[Supplied material]:
[Start of Attachment]
4907. HMR 9656 (reversible)
   4 Hydroxy Retinoic Acid [extracellular] => 4 Hydroxy Retinoic Acid [cytoplasm]

4908. HMR 9657
   2-Keto-3-Deoxy-D-Glycero-D-Galactononic Acid [cytoplasm] => 2-Keto-3-Deoxy-D-Glycero-D-Galactononic Acid [extracellular]

4909. HMR 9657 (reversible)
   2-Keto-3-Deoxy-D-Glycero-D-Galactononic Acid [extracellular] => 2-Keto-3-Deoxy-D-Glycero-D-Galactononic Acid [cytoplasm]

4910. HMR 9658
   M3Gacpail Prot Heparan Sulfate [cytoplasm] => M3Gacpail Prot Heparan Sulfate [extracellular]

4911. HMR 9658 (reversible)
   M3Gacpail Prot Heparan Sulfate [extracellular] => M3Gacpail Prot Heparan Sulfate [cytoplasm]

4912. HMR 9663
   ({[(mannosyl),(phosphoethanolaminyl)]-dimannosyl},{phosphoethanolaminyl})-mannosyl-glucosaminyl-acylphosphatidylinositol-Protein (M4B) [cytoplasm] => ({[(mannosyl),(phosphoethanolaminyl)]-dimannosyl},{phosphoethanolaminyl})-mannosyl-glucosaminyl-acylphosphatidylinositol-Protein (M4B) [extracellular]

4913. HMR 9663 (reversible)
   ({[(mannosyl),(phosphoethanolaminyl)]-dimannosyl},{phosphoethanolaminyl})-mannosyl-glucosaminyl-acylphosphatidylinositol-Protein (M4B) [extracellular] => ({[(mannosyl),(phosphoethanolaminyl)]-dimannosyl},{phosphoethanolaminyl})-mannosyl-glucosaminyl-acylphosphatidylinositol-Protein (M4B) [cytoplasm]

4914. Hydroxyphenylacetate transport via diffusion
   4-Hydroxyphenylacetate [cytoplasm] => 4-Hydroxyphenylacetate [extracellular]

4915. Hydroxyphenylacetate transport via diffusion (reversible)
   4-Hydroxyphenylacetate [extracellular] => 4-Hydroxyphenylacetate [cytoplasm]

4916. 3-(3-hydroxyphenyl)propionate transport via proton symport, reversible
   3-(3-Hydroxy-Phenyl)Propionate [extracellular] + H+ [extracellular] => 3-(3-Hydroxy-Phenyl)Propionate [cytoplasm] + H+ [cytoplasm]

4917. 3-(3-hydroxyphenyl)propionate transport via proton symport, reversible (reversible)
   3-(3-Hydroxy-Phenyl)Propionate [cytoplasm] + H+ [cytoplasm] => 3-(3-Hydroxy-Phenyl)Propionate [extracellular] + H+ [extracellular]

4918. Xenobiotic transport
   6 Alpha Hydroxy Taxol/ 6 Alpha Hydroxy Paclitaxel [extracellular] => 6 Alpha Hydroxy Taxol/ 6 Alpha Hydroxy Paclitaxel [cytoplasm]

4919. Xenobiotic transport (reversible)
   6 Alpha Hydroxy Taxol/ 6 Alpha Hydroxy Paclitaxel [cytoplasm] => 6 Alpha Hydroxy Taxol/ 6 Alpha Hydroxy Paclitaxel [extracellular]

4920. Transport of Hexanoate (N-C6:0), Extracellular
   Hexanoate (N-C6:0) [cytoplasm] => Hexanoate (N-C6:0) [extracellular]

4921. Transport of Hexanoate (N-C6:0), Extracellular (reversible)
   Hexanoate (N-C6:0) [extracellular] => Hexanoate (N-C6:0) [cytoplasm]

4922. Transport of Hexanoate, Cytosol
   Hexanoyl Coenzyme A (N-C6:0Coenzyme A) [cytoplasm] => Hexanoyl Coenzyme A (N-C6:0Coenzyme A) [extracellular]

4923. Transport of Hexanoate, Cytosol (reversible)
   Hexanoyl Coenzyme A (N-C6:0Coenzyme A) [extracellular] => Hexanoyl Coenzyme A (N-C6:0Coenzyme A) [cytoplasm]

4924. Hyocholic acid ABC bile acid transporter
   ATP [cytoplasm] + H2O [cytoplasm] + Hyocholic acid; gamma-Muricholate [cytoplasm] + 0.645428 prot_Q9CVX4 [cytoplasm] => ADP [cytoplasm] + H+ [cytoplasm] + Hyocholic acid; gamma-Muricholate [extracellular] + Orthophosphate [cytoplasm]
   Genes: Abcc3

4925. Hyocholic acid transport via sodium cotransport
   Hyocholic acid; gamma-Muricholate [extracellular] + 2 Sodium [extracellular] + 1.04796 prot_A0A8V5KH54 [cytoplasm] => Hyocholic acid; gamma-Muricholate [cytoplasm] + 2 Sodium [cytoplasm]
   Genes: Slc10a1

4926. Hyocholic acid ABC bile acid transporter
   ATP [cytoplasm] + H2O [cytoplasm] + Hyocholic acid; gamma-Muricholate [cytoplasm] + 0.253623 prot_Q9JL39 [cytoplasm] => ADP [cytoplasm] + H+ [cytoplasm] + Hyocholic acid; gamma-Muricholate [extracellular] + Orthophosphate [cytoplasm]
   Genes: Abcb11

4927. Hyocholic acid transport via sodium cotransport
   Hyocholic acid; gamma-Muricholate [extracellular] + 2 Sodium [extracellular] + 1.14552 prot_P70172 [cytoplasm] => Hyocholic acid; gamma-Muricholate [cytoplasm] + 2 Sodium [cytoplasm]
   Genes: Slc10a2

4928. Hyocholic acid ABC bile acid transporter
   ATP [cytoplasm] + H2O [cytoplasm] + Hyocholic acid; gamma-Muricholate [cytoplasm] + 0.314753 prot_Q9JL42 [cytoplasm] => ADP [cytoplasm] + H+ [cytoplasm] + Hyocholic acid; gamma-Muricholate [extracellular] + Orthophosphate [cytoplasm]
   Genes: Abcc2

4929. Bile salt transport (hyocholic acid)
   Hyocholic acid; gamma-Muricholate [cytoplasm] => Hyocholic acid; gamma-Muricholate [endoplasmic_reticulum]

4930. Bile salt transport (hyocholic acid) (reversible)
   Hyocholic acid; gamma-Muricholate [endoplasmic_reticulum] => Hyocholic acid; gamma-Muricholate [cytoplasm]

4931. Hypoxanthine transport
   Hypoxanthine [extracellular] + 1.34553 prot_A0A494BAC3 [cytoplasm] => Hypoxanthine [cytoplasm]
   Genes: Slc29a2

4932. Hypoxanthine transport (reversible)
   Hypoxanthine [cytoplasm] + 1.34553 prot_A0A494BAC3 [cytoplasm] => Hypoxanthine [extracellular]
   Genes: Slc29a2

4933. Isochenodeoxycholic acid ABC bile acid transporter
   ATP [cytoplasm] + H2O [cytoplasm] + Isochenodeoxycholic acid; 3beta,7alpha-Dihydroxy-5beta-cholanic acid [cytoplasm] + 86.4976 prot_Q9CVX4 [cytoplasm] => ADP [cytoplasm] + H+ [cytoplasm] + Isochenodeoxycholic acid; 3beta,7alpha-Dihydroxy-5beta-cholanic acid [extracellular] + Orthophosphate [cytoplasm]
   Genes: Abcc3

4934. Isochenodeoxycholic acid transport via sodium cotransport
   Isochenodeoxycholic acid; 3beta,7alpha-Dihydroxy-5beta-cholanic acid [extracellular] + 2 Sodium [extracellular] + 1.04796 prot_A0A8V5KH54 [cytoplasm] => Isochenodeoxycholic acid; 3beta,7alpha-Dihydroxy-5beta-cholanic acid [cytoplasm] + 2 Sodium [cytoplasm]
   Genes: Slc10a1

4935. Isochenodeoxycholic acid ABC bile acid transporter
   ATP [cytoplasm] + H2O [cytoplasm] + Isochenodeoxycholic acid; 3beta,7alpha-Dihydroxy-5beta-cholanic acid [cytoplasm] + 33.9895 prot_Q9JL39 [cytoplasm] => ADP [cytoplasm] + H+ [cytoplasm] + Isochenodeoxycholic acid; 3beta,7alpha-Dihydroxy-5beta-cholanic acid [extracellular] + Orthophosphate [cytoplasm]
   Genes: Abcb11

4936. Isochenodeoxycholic acid transport via sodium cotransport
   Isochenodeoxycholic acid; 3beta,7alpha-Dihydroxy-5beta-cholanic acid [extracellular] + 2 Sodium [extracellular] + 1.14552 prot_P70172 [cytoplasm] => Isochenodeoxycholic acid; 3beta,7alpha-Dihydroxy-5beta-cholanic acid [cytoplasm] + 2 Sodium [cytoplasm]
   Genes: Slc10a2

4937. Isochenodeoxycholic acid ABC bile acid transporter
   ATP [cytoplasm] + H2O [cytoplasm] + Isochenodeoxycholic acid; 3beta,7alpha-Dihydroxy-5beta-cholanic acid [cytoplasm] + 42.182 prot_Q9JL42 [cytoplasm] => ADP [cytoplasm] + H+ [cytoplasm] + Isochenodeoxycholic acid; 3beta,7alpha-Dihydroxy-5beta-cholanic acid [extracellular] + Orthophosphate [cytoplasm]
   Genes: Abcc2

4938. Isochenodeoxycholic acid ABC bile acid transporter
   ATP [cytoplasm] + H2O [cytoplasm] + Isochenodeoxycholic acid; 3beta,7alpha-Dihydroxy-5beta-cholanic acid [cytoplasm] + 599.388 prot_E9Q236 [cytoplasm] => ADP [cytoplasm] + H+ [cytoplasm] + Isochenodeoxycholic acid; 3beta,7alpha-Dihydroxy-5beta-cholanic acid [extracellular] + Orthophosphate [cytoplasm]
   Genes: Abcc4

4939. Transport of Isocitrate
   Isocitric Acid [extracellular] => Isocitric Acid [cytoplasm]

4940. Transport of Isocitrate (reversible)
   Isocitric Acid [cytoplasm] => Isocitric Acid [extracellular]

4941. L-iduronate transport, extracellular
   L-Iduronate [extracellular] => L-Iduronate [cytoplasm]

4942. L-iduronate transport, extracellular (reversible)
   L-Iduronate [cytoplasm] => L-Iduronate [extracellular]

4943. Transport of IleArgIle, Extracellular
   H+ [extracellular] + Isoleucyl-Arginyl-Isoleucine [extracellular] + 5.99371 prot_Q14BA3 [cytoplasm] => H+ [cytoplasm] + Isoleucyl-Arginyl-Isoleucine [cytoplasm]
   Genes: Slc15a1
[End of Attachment]
[Task goal]: Could you tally the lines in the data that contain the string "Hypoxanthine" and answer with the number alone?

[Exercise result]: 4